Colloque "Justice du 21e siècle" des 10 et 11 janvier 2014 : compte-rendu des débats


Le Conseil National des Barreaux a participé au débat national sur la réforme de la justice du 21e siècle lancé par la garde des Sceaux lors du colloque des 10 et 11 janvier 2014 à la Maison de l’Unesco. La profession d’avocat était représentée en nombre dans les différentes tables rondes et ateliers au cours de ces deux journées. Vous pourrez lire ci-dessous le compte rendu synthétique des débats.


Colloque "Justice du 21e siècle" des 10 et 11 janvier 2014 : compte-rendu des débats
Le comité de pilotage mis en place par la ministre est désormais chargé de travailler à l’articulation des 265 propositions formulées dans les rapports officiels qui lui ont été remis. Une nouvelle phase de concertation sera lancée avec l’annonce de premières réformes d’ici le mois de juin 2014.
Le Conseil National des Barreaux entend prendre toute sa place dans cette concertation pour porter les propositions de la profession d’avocat sur la justice du 21e siècle et l’office du juge.

Retrouvez toutes les vidéos, enregistrements audio et articles du colloque "La justice du 21e siècle" des 10 et 11 janvier 2014 - www.justice.gouv.fr

La justice du 21e siècle
Colloque des 10 et 11 janvier 2014
Paris – Maison de l'Unesco
Vendredi 10 janvier 2014
Ouverture du colloque

Interventions de Martine COMTE, première présidente CA d'Orléans, et de Dominique LE BRAS, procureur général près de la CA de Rouen, chargés de coordonner le comité de pilotage des réformes judiciaires.

Il est rappelé l'objectif de ce colloque qui s'inscrit dans le cadre d'un débat national sur la réforme de la justice pour proposer des pistes de réflexion et les restituer au garde des Sceaux. Aucune position n'est arrêtée à ce stade, les débats restant ouverts à partir des rapports des différents groupes de travail (GARAPON, DELMAS-GOYON, MARSHALL, NADAL). Il s'agit d'identifier les forts consensus et les éventuelles dissensions.
Discours du Premier ministre
Jean-Marc AYRAULT souligne le caractère inédit de cet évènement par son ampleur (2.000 participants) et sa méthode car c'est la première fois que toutes les juridictions sont mobilisées. Le pouvoir exécutif souhaite relever le défi de la justice du 21e siècle et manifeste à cette occasion sa confiance et son respect dans l'institution judiciaire et ses acteurs. Jamais la demande de justice n'a été aussi forte.
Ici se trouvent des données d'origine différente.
892 (emmaatlls/git_repository_emma): Fatty Acid Metabolism
Organism: an organism or community that the file does not name
124 reactions and 11 genes.
The model file names no subsystems; reactions are grouped by the subsystem or pathway that their identifiers have in BiGG, VMH, KEGG or MetaCyc.

1. Acyl CoA dehydrogenase  acyl CoA dehydrogenase  oleicyl CoA   C181d9 (ACOAD26f)
   FAD + Octadecenoyl-CoA (n-C18:1CoA) <-> FADH2 + Trans cis octadeca 2 9 dienoyl CoA  (cytosol)

2. 3 hydroxyacyl CoA dehydratase  3 hydroxy  9Z  octadecenyl CoA (ECOAH29)
   S 3 hydroxy 9Z octadecenyl CoA <-> H2O + Trans cis octadeca 2 9 dienoyl CoA  (cytosol)
   Genes: OIDAAP_03441

3. 3 hydroxyacyl CoA dehydratase  3 hydroxy 4 acetylthiobutanoyl CoA (ECOAH24)
   4 acetylthiobut 2 enoyl CoA + H2O <-> 3 Hydroxy 4 acetylthiobutanyl CoA  (cytosol)
   Genes: OIDAAP_03441

4. 3 hydroxyacyl CoA dehydratase  3 hydroxy  11Z  octadecenyl CoA (ECOAH25)
   3 hydroxy 11Z octadecenyl CoA <-> H2O + Trans cis octadeca 2 11 dienoyl CoA  (cytosol)
   Genes: OIDAAP_03441

5. Acyl CoA dehydrogenase  vaccenyl CoA (ACOAD22f)
   FAD + Vaccenyl coenzyme A <-> FADH2 + Trans cis octadeca 2 11 dienoyl CoA  (cytosol)

6. 3 hydroxyacyl CoA dehydratase  3 hydroxy  9Z  hexadecenyl CoA (ECOAH26)
   S 3 hydroxy 9Z hexadecenyl CoA <-> H2O + (E)-hexadec-2-enoyl-CoA  (cytosol)
   Genes: OIDAAP_03441

7. Acyl CoA dehydrogenase  cis hexadec 9 enoyl CoA (ACOAD23f)
   FAD + Hexadecenoyl-CoA (n-C16:1CoA) <-> FADH2 + (E)-hexadec-2-enoyl-CoA  (cytosol)

8. 3 hydroxyacyl CoA dehydratase  3 hydroxy  7Z  tetradecenyl CoA (ECOAH27)
   S 3 hydroxy 7Z tetradecenyl CoA <-> H2O + Trans cis tetradeca 2 7 dienoyl CoA  (cytosol)
   Genes: OIDAAP_03441

9. 3 hydroxyacyl CoA dehydratase  3 hydroxy  5Z  dodedecenyl CoA (ECOAH28)
   S 3 hydroxy 5Z dodedecenyl CoA <-> Trans cis dodedeca 2 5 dienoyl CoA + H2O  (cytosol)
   Genes: OIDAAP_03441

10. 3 hydroxyacyl CoA dehydratase  3 hydroxy  7Z  hexadecenyl CoA (ECOAH30)
   S 3 hydroxy 7Z hexadecenyl CoA <-> H2O + Trans cis hexadeca 2 7 dienoyl CoA  (cytosol)
   Genes: OIDAAP_03441

11. Acyl CoA dehydrogenase  cis hexadec 7 enoyl CoA (ACOAD27f)
   FAD + Cis hexadec 7 enoyl CoA <-> FADH2 + Trans cis hexadeca 2 7 dienoyl CoA  (cytosol)

12. 3 hydroxyacyl CoA dehydratase  3 hydroxy  5Z  tetradecenyl CoA (ECOAH31)
   3-hydroxy-(5Z)-dodecenoyl-CoA <-> H2O + Trans cis tetradeca 2 5 dienoyl CoA  (cytosol)
   Genes: OIDAAP_03441

13. Acyl CoA dehydrogenase  cis tetradec 5 enoyl CoA (ACOAD28f)
   FAD + Cis tetradec 5 enoyl CoATetradecenoyl CoA n C141d5CoA <-> FADH2 + Trans cis tetradeca 2 5 dienoyl CoA  (cytosol)

14. 3 hydroxyacyl CoA dehydratase  3 hydroxy  6Z  octadecenyl CoA (ECOAH32)
   S 3 hydroxy 6Z octadecenyl CoA <-> H2O + Trans cis octadeca 2 6 dienoyl CoA  (cytosol)
   Genes: OIDAAP_03441

15. Acyl CoA dehydrogenase  petroselenyl CoA (ACOAD29f)
   FAD + Petroselenic coenzyme A + 2 H+ <-> FADH2 + Trans cis octadeca 2 6 dienoyl CoA  (cytosol)

16. 3 hydroxyacyl CoA dehydratase  3 hydroxy  4Z  hexadecenyl CoA (ECOAH33)
   S 3 hydroxy 4Z hexadecenyl CoA <-> H2O + Trans cis hexadeca 2 4 dienoyl CoA  (cytosol)
   Genes: OIDAAP_03441

17. Acyl CoA dehydrogenase  cis hexadec 4 enoyl CoA (ACOAD30f)
   FAD + Cis hexadec 4 enoyl CoA + H+ <-> FADH2 + Trans cis hexadeca 2 4 dienoyl CoA  (cytosol)

18. 3 hydroxyacyl CoA dehydratase  3 hydroxy  9Z 12Z  octadec dienyl CoA (ECOAH34)
   S 3 hydroxy 9Z 12Z octadecedienyl CoA <-> H2O + Trans cis cis octadeca 2 9 12 trienoyl CoA  (cytosol)
   Genes: OIDAAP_03441

19. Acyl CoA dehydrogenase  linoleic coenzyme A (ACOAD31f)
   FAD + Linoleic coenzyme A <-> FADH2 + Trans cis cis octadeca 2 9 12 trienoyl CoA + 2 H+  (cytosol)

20. 3 hydroxyacyl CoA dehydratase  3 hydroxy  7Z 10Z  hexadec dienyl CoA (ECOAH35)
   3-hydroxy-(7Z,10Z)-hexadecadienoyl-CoA <-> H2O + Trans cis cis hexadeca 2 7 10 trienoyl CoA  (cytosol)
   Genes: OIDAAP_03441

21. Acyl CoA dehydrogenase  cis cis hexadec 7 10 dienoyl CoA (ACOAD32f)
   FAD + Cis cis hexadec 7 10 dienoyl CoA <-> FADH2 + Trans cis cis hexadeca 2 7 10 trienoyl CoA  (cytosol)

22. 3 hydroxyacyl CoA dehydratase  3 hydroxy  5Z 8Z  tetradec dienyl CoA (ECOAH36)
   S 3 hydroxy 5Z 8Z tetradecedienyl CoA <-> H2O + Trans cis cis tetradec 2 5 8 trienoyl CoA  (cytosol)
   Genes: OIDAAP_03441

23. Acyl CoA dehydrogenase  cis cis tetradec 5 8 dienoyl CoA (ACOAD33f)
   FAD + Cis cis tetradec 5 8 dienoyl CoA <-> FADH2 + Trans cis cis tetradec 2 5 8 trienoyl CoA  (cytosol)

24. 3 hydroxyacyl CoA dehydratase  3 hydroxy  6Z  dodedecenyl CoA (ECOAH37)
   S 3 hydroxy 6Z dodedecenyl CoA <-> Trans cis dodedec 2 6 dienoyl CoA + H2O  (cytosol)
   Genes: OIDAAP_03441

25. 3 hydroxyacyl CoA dehydratase  3 hydroxy  4Z  decenyl CoA (ECOAH38)
   3 Hydroxy 4Z decenoyl CoA <-> 2 trans 4 cis decadienoyl CoA + H2O  (cytosol)
   Genes: OIDAAP_03441

26. Fatty acid  CoA ligase  tetradecenoate (FACOAL141), EC 6.2.1.3
   ATP + CoA + Tetradecenoate (n-C14:1) -> AMP + Diphosphate + Tetradecenoyl-CoA (n-C14:1CoA)  (cytosol)
   Genes: OIDAAP_05082

27. Fatty acid CoA ligase  octadecenoate transport via vectoral Co A coupling (FACOAL181d11tpp)
   ATP [cytosol] + CoA [cytosol] + H+ [periplasm] + Vaccenic acid [periplasm] -> AMP [cytosol] + H+ [cytosol] + Diphosphate [cytosol] + Vaccenyl coenzyme A [cytosol]
   Genes: OIDAAP_04700 or OIDAAP_05082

Le Premier ministre veut rapprocher les citoyens de la justice pour assurer sa légitimité et le respect de son autorité. Il cite le projet de réforme constitutionnelle sur lequel le gouvernement n'a pas renoncé (obligations nouvelles de transparence et d'indépendance). La réforme pénale constituera une autre réforme importante avec trois objectifs : fermeté, efficacité, respect des droits des victimes. La peine doit être utile et avoir du sens, les peines planchers seront supprimées pour respecter le principe de l'individualisation des peines, les sorties sèches de prison seront évitées pour lutter contre la récidive, et une nouvelle peine de contrainte pénale sera créée. Seront créés des emplois supplémentaires pour les services d'insertion et de probation en 2014 (1.000 postes supplémentaires).

L'augmentation du budget de la justice permettra un plan de recrutement de magistrats et de fonctionnaires des greffes. Cet effort budgétaire doit être inscrit dans la durée pour mettre la justice à la disposition des citoyens. Le budget de l'aide juridictionnelle a progressé de 28 millions d'euros et la taxe de 35 euros a été supprimée. Un travail de réforme de l'aide juridictionnelle est engagé sur la base du travail de la mission de modernisation de l'action publique confiée à l'Inspection générale des services judiciaires (rapport de Mme Hélène MARSAULT).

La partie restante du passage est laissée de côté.